# What this task involves
Using the records below, give again exactly the lines from the line that contains "Up-regulated or higher" through the line that contains "Samd14 Scamp2 Scn9a", both ends included, and only those.

# Extracted entries
# Medium Spiny Neurons Q175 GSE103345 1

Organism: Mus musculus
Source: Enrichr library RNAseq Automatic GEO Signatures Mouse
Set type: genes differentially expressed between conditions of a GEO RNA-seq study

Up-regulated or higher (250):
1500009L16Rik 1700010I14Rik 9930012K11Rik Abca7 Abcb10 Abhd14b Adamts6 Adgra1 Agl Aifm2 Aldh9a1 Aloxe3 Ano4 Anxa9 Arl4c Arrdc1 Asap3 Asb16 Asl Atosb Atp2b4 B2m B4galt7 Bag2 Bcl7c
Bean1 Bscl2 Cacna1g Camk2n2 Capn2 Capn5 Caprin2 Capza1 Cbx4 Cbx8 Ccdc136 Cdhr3 Cers2 Cfap65 Cib2 Cited1 Ckap4 Clec2l Cnrip1 Cntrl Comtd1 Coprs CR974586.1 Cuedc1 Cux2
Cxxc4 Cyp4x1 Dcx Dgka Dleu7 Dlg5 Doc2a Dpysl3 Dus2 Ece2 Efemp2 Elp6 Emid1 Enah Enkur Erap1 Faah Fah Fahd2a Fkbp14 Fkbp1b Flt3l Frmpd1 Gab1 Gabrg1
Galns Gdf11 Gemin7 Gfpt2 Ggact Gkap1 Gm10273 Gm10406 Gm14406 Gm14410 Gm20708 Gm3194 Gm3383 Gm3468 Gm3512 Gm4750 Gm8281 Gng3 Gng4 Gpr161 Gpr45 Gprasp2 Greb1l Gsta4 Gsto1
H2-D1 Haus7 Hcn3 Hdac1 Hdac7 Hes6 Hmgn3 Hs3st1 Hycc1 Ifngr2 Ifnlr1 Igsf3 Kcnq4 Klhl5 Kndc1 Krt12 Krt20 Lamtor3l Laptm4b Lats2 Lgals8 Lhfpl3 Lmf2 Lnp1 Lrrfip1
Lrrn3 Ltbp4 Ly6h Lzts2 Map3k9 Marchf8 Matn2 Mettl27 Mgst1 Mief2 Mobp Msi1 Msrb2 mt-Atp6 mt-Nd3 Mtss1 Mturn Myo19 Myo1c N4bp2 Nacc2 Nagk Ncaph Ncoa4-ps Nectin2
Nek3 Nek7 Nelfb Nherf2 Ninj1 Nme2 Nol3 Nop14 Npr2 Nrbp2 Nsun7 Olfm2 Olfm3 Pafah1b3 Pald1 Pcdh19 Pcdha4 Pcdhb22 Pcdhb3 Pgap6 Phldb1 Phyh Pkdcc Plekhb1 Plxna3
Pnma3 Pnpla3 Poglut2 Poglut3 Pola2 Polr2a Pou4f1 Ppp1r26 Prr13 Psme1 Pygo1 Rab29 Rbbp8 Rbm11 Rdh12 Rgs13 Rgs19 Rhobtb3 Rhog Rnasel Rnaset2a Rpl14-ps1 Rprm Rps12-ps1 Rps6ka1
Samd14 Scamp2 Scn9a Scrn2 Sema4g Sema6c Slc22a5 Slc27a2 Slc29a4 Sat2 Sox11 Spag5 Srrm4 Ssh1 St3gal1 St6gal1 Stoml1 Syne2 Sytl2 Tbkbp1 Tcea2 Tdrd5 Tex9 Tgfb1i1 Tmem150a
Tmem255a Tmub1 Tnnt2 Tox2 Trpm4 Tsen15 Tshr Tsnax Tspan17 Tspan6 Uaca Unc13b Vill Vps37d Vwa5b2 Wdr27 Wsb1 Wt1 Zbtb7c Zfp367 Zfp52 Zfp647 Zfp7 Zfp90 Zyx

Down-regulated or lower (250):
Abcc12, Abi3bp, Acvrl1, Acy1, Adamts3, Adcy5, Aff3, Ago4, AI593442, Akap9, Akt2, Ankrd35, Anks1b, Arid3b, Arid3c, Arpp19, Arpp21, Atf6, Atp1a1, Atp1b2, Atp2a2, Atp2b1, Avil, B3gnt2, Bcr,
Bmal1, Cacna2d3, Cacnb1, Camk4, Camkk1, Camkk2, Ccdc88b, Ccm2, Cdcp1, Cdk2ap1, Cdk5r2, Celf1, Cers1, Chmp1b, Ciart, Cited4, Clspn, Clvs1, Cnr1, Coch, Col11a2, Cpne9, Crocc, Ctxn1, Cx3cl1,
D5Ertd579e, Dbpht2, Dctn3, Ddi2, Ddit4l, Ddn, Dgkb, Dhrs3, Dlg2, Dlgap3, Dmtn, Dnah1, Dnpep, Dpf1, Dpy19l3, Dusp1, Dusp14, Dusp18, Dusp6, Egr1, Egr2, Egr3, Elapor1, Elmod1, Hlf,
Ephx1, Etv5, Fbln5, Fbxl15, Fbxl16, Fbxo32, Ffar3, Fgf3, Fmnl1, Foxo1, Gabrd, Gadd45a, Garem1, Gcnt2, Gm13736, Gm14288, Gm16518, Gm28042, GM28048, Gm44126, Gm7244, Gm9531, Gnb5, Gpm6b, Gpr55,
Gpr83, Gprin3, Grm3, Gsg1l, H2bc4, Hbegf, Hdac11, Hipk4, Hivep2, Homer1, Hras, Hrk, Ier5, Ier5l, Ifi27l2b, Il10ra, Il17rc, Il2rb, Inf2, Inka2, Inpp5j, Inppl1, Ippk, Irf8, Itga5,
Itga9, Itpka, Jcad, Kazn, Kcnab1, Kcnh3, Kcnh4, Kcnj4, Kdm3a, Kdm4b, Klf9, Mafa, Lingo3, Lrrc10b, Lrrk2, Lynx1, Lzts3, Map6d1, Lpcat4, Mlf2, Mxd1, Myh7b, Myo3b, Myo5b, Neto2,
Ngef, Npas2, Npl, Nptx2, Nrep, Odf4, Osbpl8, P4ha1, Pcdh17, Pcdhga6, Pcdhgb6, Pcdhgc5, Pde10a, Pde1b, Pde7b, Pdp1, Peg10, Pfkfb3, Phyhip, Pitpnm2, Plcb1, Plcxd1, Plekhg4, Plk5, Rbp4,
Ppp1ca, Ppp1r16b, Ppp1r1b, Ppp2r2a, Ppp4r4, Ppp6r1, Pptc7, Pradc1, Prima1, Prkcb, Prkci, Prnd, Ptcd1, Ptp4a2, Ptpn5, Ptpn7, Ptprn2, Ranbp2, Rap1gap, Rasd2, Rasgef1a, Rbfox1, Rgs14, Rgs4, Rgs7bp,
Rgs9, Rhobtb2, Rnf144a, Rnf150, Rxrg, Ryr1, Sbk1, Scn4b, Scrn1, Sema7a, Septin11, Sertad4b, Sgtb, Sh2d5, Sh3rf2, Shisa2, Sik2, Sik3, Slc41a1, Slc9a5, Slit3, Smg5, Sorbs1, Spock3, Spry2,
St8sia3, Stk32a, Syndig1l, Tcf7, Tgfa, Thsd7a, Tle2, Tlnrd1, Tmed2b, Tmem121b, Tmem200b, Tns2, Traip, Trim9, Ttll11, Ttll3, Vrk1, Vti1b, Vwa7, Wipf3, Wnt4, Wnt8b, Zbtb18, Zdhhc14, Zmat4

Study: GSE103345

# Completed task
Up-regulated or higher (250):
1500009L16Rik 1700010I14Rik 9930012K11Rik Abca7 Abcb10 Abhd14b Adamts6 Adgra1 Agl Aifm2 Aldh9a1 Aloxe3 Ano4 Anxa9 Arl4c Arrdc1 Asap3 Asb16 Asl Atosb Atp2b4 B2m B4galt7 Bag2 Bcl7c
Bean1 Bscl2 Cacna1g Camk2n2 Capn2 Capn5 Caprin2 Capza1 Cbx4 Cbx8 Ccdc136 Cdhr3 Cers2 Cfap65 Cib2 Cited1 Ckap4 Clec2l Cnrip1 Cntrl Comtd1 Coprs CR974586.1 Cuedc1 Cux2
Cxxc4 Cyp4x1 Dcx Dgka Dleu7 Dlg5 Doc2a Dpysl3 Dus2 Ece2 Efemp2 Elp6 Emid1 Enah Enkur Erap1 Faah Fah Fahd2a Fkbp14 Fkbp1b Flt3l Frmpd1 Gab1 Gabrg1
Galns Gdf11 Gemin7 Gfpt2 Ggact Gkap1 Gm10273 Gm10406 Gm14406 Gm14410 Gm20708 Gm3194 Gm3383 Gm3468 Gm3512 Gm4750 Gm8281 Gng3 Gng4 Gpr161 Gpr45 Gprasp2 Greb1l Gsta4 Gsto1
H2-D1 Haus7 Hcn3 Hdac1 Hdac7 Hes6 Hmgn3 Hs3st1 Hycc1 Ifngr2 Ifnlr1 Igsf3 Kcnq4 Klhl5 Kndc1 Krt12 Krt20 Lamtor3l Laptm4b Lats2 Lgals8 Lhfpl3 Lmf2 Lnp1 Lrrfip1
Lrrn3 Ltbp4 Ly6h Lzts2 Map3k9 Marchf8 Matn2 Mettl27 Mgst1 Mief2 Mobp Msi1 Msrb2 mt-Atp6 mt-Nd3 Mtss1 Mturn Myo19 Myo1c N4bp2 Nacc2 Nagk Ncaph Ncoa4-ps Nectin2
Nek3 Nek7 Nelfb Nherf2 Ninj1 Nme2 Nol3 Nop14 Npr2 Nrbp2 Nsun7 Olfm2 Olfm3 Pafah1b3 Pald1 Pcdh19 Pcdha4 Pcdhb22 Pcdhb3 Pgap6 Phldb1 Phyh Pkdcc Plekhb1 Plxna3
Pnma3 Pnpla3 Poglut2 Poglut3 Pola2 Polr2a Pou4f1 Ppp1r26 Prr13 Psme1 Pygo1 Rab29 Rbbp8 Rbm11 Rdh12 Rgs13 Rgs19 Rhobtb3 Rhog Rnasel Rnaset2a Rpl14-ps1 Rprm Rps12-ps1 Rps6ka1
Samd14 Scamp2 Scn9a Scrn2 Sema4g Sema6c Slc22a5 Slc27a2 Slc29a4 Sat2 Sox11 Spag5 Srrm4 Ssh1 St3gal1 St6gal1 Stoml1 Syne2 Sytl2 Tbkbp1 Tcea2 Tdrd5 Tex9 Tgfb1i1 Tmem150a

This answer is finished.